My short answer is yes. A few simple shifts in your thinking and your working practices will enable better balance. It won’t be perfect – but then it never was. You will, however, notice an improvement.

In this week’s blog I’m focusing on two foundational strategies that will help #Rebalance the chaos.

  1. Redesign your job

Now, more than ever, it’s essential that you’re clear on the outputs expected of you and the timescales in which you must deliver these. For too long the focus, regardless of where the work was done, has been on the number of hours devoted to it rather than on the outputs produced. Time has suddenly become a scarce commodity and we need to be more mindful of how we use it.

It’s the perfect time to have that conversation with your manager. Your focus should be on how you can make the best use of those valuable skills for which you were hired. And how you can reduce the low value activities (such as endless meetings and emails) that get in the way of your productivity by eating away at your time. It’s also the moment to accept that your work routine and your availability for work are both going to deviate from the standard 9:00 to 18:00 in the office. So long as you meet agreed deadlines, when you choose to work should be irrelevant.

  1. Keep ‘multi-tasking’ to a minimum

Researchers categorise work-life balance strategies along a continuum from Separation at one end to Integration at the other. Since the turn of the century technology had been pushing more and more of us to be Integrators – leading to an #AlwaysOn working culture and the risk of burnout.

Integrators appear to be more comfortable blending their work and non-work activities; and in the current circumstances many people have little option to do otherwise. However, integration, also often referred to as multi-tasking – has its limitations.

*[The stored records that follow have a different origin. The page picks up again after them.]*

One subsystem of GCA_900200035.1 (dienerlab/2026_strain_course), a genome-scale metabolic model of an organism or community that the file does not name: 9 reactions and 16 genes.

- NAD + L-Inositol <-> H+ + NADH + 2-Inosose in the cytosol. myo-Inositol:NAD+ 2-oxidoreductase (EC 1.1.1.18), encoded by FZTC01000010_1_137 or FZTC01000015_1_435. KEGG R01183; MetaNetX MNXR100842.
- 2-Inosose -> H2O + DKDI in the cytosol. 2,4,6/3,5-Pentahydroxycyclohexanone hydro-lyase (EC 4.2.1.44), encoded by FZTC01000010_1_139. MetaNetX MNXR94805.
- H2O + DKDI -> H+ + 5-Deoxy glucuronic acid in the cytosol. 3D-(3,5/4)-Trihydroxycyclohexane-1,2-dione acylhydrolase (decyclizing) (EC 3.7.1.22), encoded by FZTC01000010_1_136. MetaNetX MNXR112124.
- 5-Deoxy glucuronic acid <-> DKH in the cytosol. 5-Deoxy-glucuranate isomerase (EC 5.3.1.30), encoded by FZTC01000010_1_133. KEGG R08503; MetaNetX MNXR112047.
- ATP + 5-Dehydro-2-deoxy-D-gluconate -> H+ + ADP + DKHP in the cytosol. ATP:5-dehydro-2-deoxy-D-gluconate 6-phosphotransferase (EC 2.7.1.92), encoded by FZTC01000010_1_135.
- DKHP <-> 3-Oxopropanoate + Glycerone-phosphate in the cytosol. 2-Deoxy-5-keto-D-gluconic acid 6-phosphate Dihydroxyacetone phosphate-lyase (EC 4.1.2.29), encoded by FZTC01000010_1_135 or FZTC01000045_1_9.
- NAD + CoA + 3-Oxopropanoate -> CO2 + NADH + Acetyl-CoA in the cytosol. 3-Oxopropanoate:NAD+ oxidoreductase (decarboxylating, CoA-acetylating) (EC 1.2.1.18), encoded by FZTC01000010_1_132 or FZTC01000010_1_88 or FZTC01000012_1_65 or FZTC01000015_1_42 or FZTC01000017_1_115 or FZTC01000019_1_164 or FZTC01000019_1_464 or FZTC01000019_1_53 or FZTC01000021_1_16. KEGG R00705; MetaNetX MNXR101665.
- NADP + CoA + 3-Oxopropanoate -> CO2 + NADPH + Acetyl-CoA in the cytosol. 3-Oxopropanoate:NADP+ oxidoreductase (decarboxylating, CoA-acetylating) (EC 1.2.1.18), encoded by FZTC01000010_1_132 or FZTC01000010_1_88 or FZTC01000012_1_65 or FZTC01000015_1_42 or FZTC01000017_1_115 or FZTC01000019_1_164 or FZTC01000019_1_464 or FZTC01000019_1_53 or FZTC01000021_1_16. KEGG R00706; MetaNetX MNXR106650.
- NADP + CoA + 3-Oxopropanoate <-> H+ + NADPH + Malonyl-CoA in the cytosol. 3-oxopropanoate:NADP+ oxidoreductase (CoA-malonylating) (EC 1.2.1.18), encoded by FZTC01000010_1_132 or FZTC01000010_1_88 or FZTC01000012_1_65 or FZTC01000015_1_42 or FZTC01000017_1_115 or FZTC01000019_1_164 or FZTC01000019_1_464 or FZTC01000019_1_53 or FZTC01000021_1_16. KEGG R00740; MetaNetX MNXR106663.

Subsystem: myo-inositol degradation I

Indeed multi-tasking has been shown to be a myth. What we’re actually doing is switching between tasks and the mental effort of doing so makes us less productive. Trying to multi-task work with caring for a young child can be almost impossible. If you’re in that position and living in a two parent household it’s better to agree boundaried periods when each of you can work while sharing childcare and household tasks. Lone parents face a much bigger challenge; and may need to lower their work-based expectations in the short term.

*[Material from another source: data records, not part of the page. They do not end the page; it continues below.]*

One subsystem of KBase model GCF_000012585.1, a genome-scale metabolic model of Chlorobium chlorochromatii CaD3: 9 reactions and 8 genes.
The model file names no subsystems; reactions are grouped by the subsystem or pathway that their identifiers have in BiGG, VMH, KEGG or MetaCyc.

1. phosphoenolpyruvate:N-acetyl-D-mannosamine C-(1-carboxyvinyl)transferase (phosphate-hydrolysing, 2-carboxy-2-oxoethyl-forming), EC 2.5.1.56, 4.1.3.19
   H2O + Phosphoenolpyruvate + N-Acetyl-D-mannosamine -> Phosphate + Neu5Ac  (cytosol)
   Genes: CAG_RS05600

2. CTP:N-acetylneuraminate cytidylyltransferase, EC 2.7.7.43
   CTP + Neu5Ac -> PPi + H+ + CMP-N-acetylneuraminate  (cytosol)
   Genes: CAG_RS05910

3. UDP-N-acetylmuramate:NADP+ oxidoreductase, EC 1.1.1.158, 1.3.1.98
   NADP + UDP-MurNAc <-> NADPH + H+ + UDP-N-acetylglucosamine enolpyruvate  (cytosol)
   Genes: CAG_RS07495

4. Phosphoenolpyruvate:UDP-N-acetyl-D-glucosamine 1-carboxyvinyl-transferase, EC 2.5.1.7
   UDP-N-acetylglucosamine + Phosphoenolpyruvate <-> Phosphate + UDP-N-acetylglucosamine enolpyruvate  (cytosol)
   Genes: CAG_RS06710

5. chitobiose N-acetylglucosaminohydrolase, EC 3.2.1.52
   H2O + Chitobiose -> 2 N-Acetyl-D-glucosamine  (cytosol)
   Genes: CAG_RS10260 and CAG_RS08690

6. D-Glucosamine 1-phosphate 1,6-phosphomutase, EC 5.4.2.10
   D-Glucosamine phosphate -> D-Glucosamine1-phosphate  (cytosol)

7. Acetyl-CoA:D-glucosamine-1-phosphate N-acetyltransferase, EC 2.3.1.157
   Acetyl-CoA + D-Glucosamine1-phosphate -> CoA + H+ + N-Acetyl-D-glucosamine1-phosphate  (cytosol)
   Genes: CAG_RS07610

8. UTP:N-acetyl-alpha-D-glucosamine-1-phosphate uridylyltransferase, EC 2.7.7.23
   UTP + N-Acetyl-D-glucosamine1-phosphate <-> PPi + UDP-N-acetylglucosamine  (cytosol)
   Genes: CAG_RS07610

9. UDP-N-acetyl-D-glucosamine 4-epimerase, EC 5.1.3.2, 5.1.3.7
   UDP-N-acetylglucosamine <-> UDP-N-acetyl-D-galactosamine  (cytosol)
   Genes: CAG_RS02760

Genes: CAG_RS05910, CAG_RS02760, CAG_RS05600, CAG_RS07495, CAG_RS06710, CAG_RS10260, CAG_RS08690, CAG_RS07610

Subsystem: Amino sugar and nucleotide sugar metabolism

In the second part of this blog next week I’ll be looking at how to avoid role confusion; and how to use positive psychology to get what you need.

The internet is currently full of coaches and motivational speakers encouraging us to make use of these unusual circumstances to learn new skills and develop new habits. For many of us that can seem like adding more to the current chaos of our lives. Following my suggestions, on the other hand, will lead you (almost) effortlessly to new skills and habits that will serve you in good stead when the current crisis is over.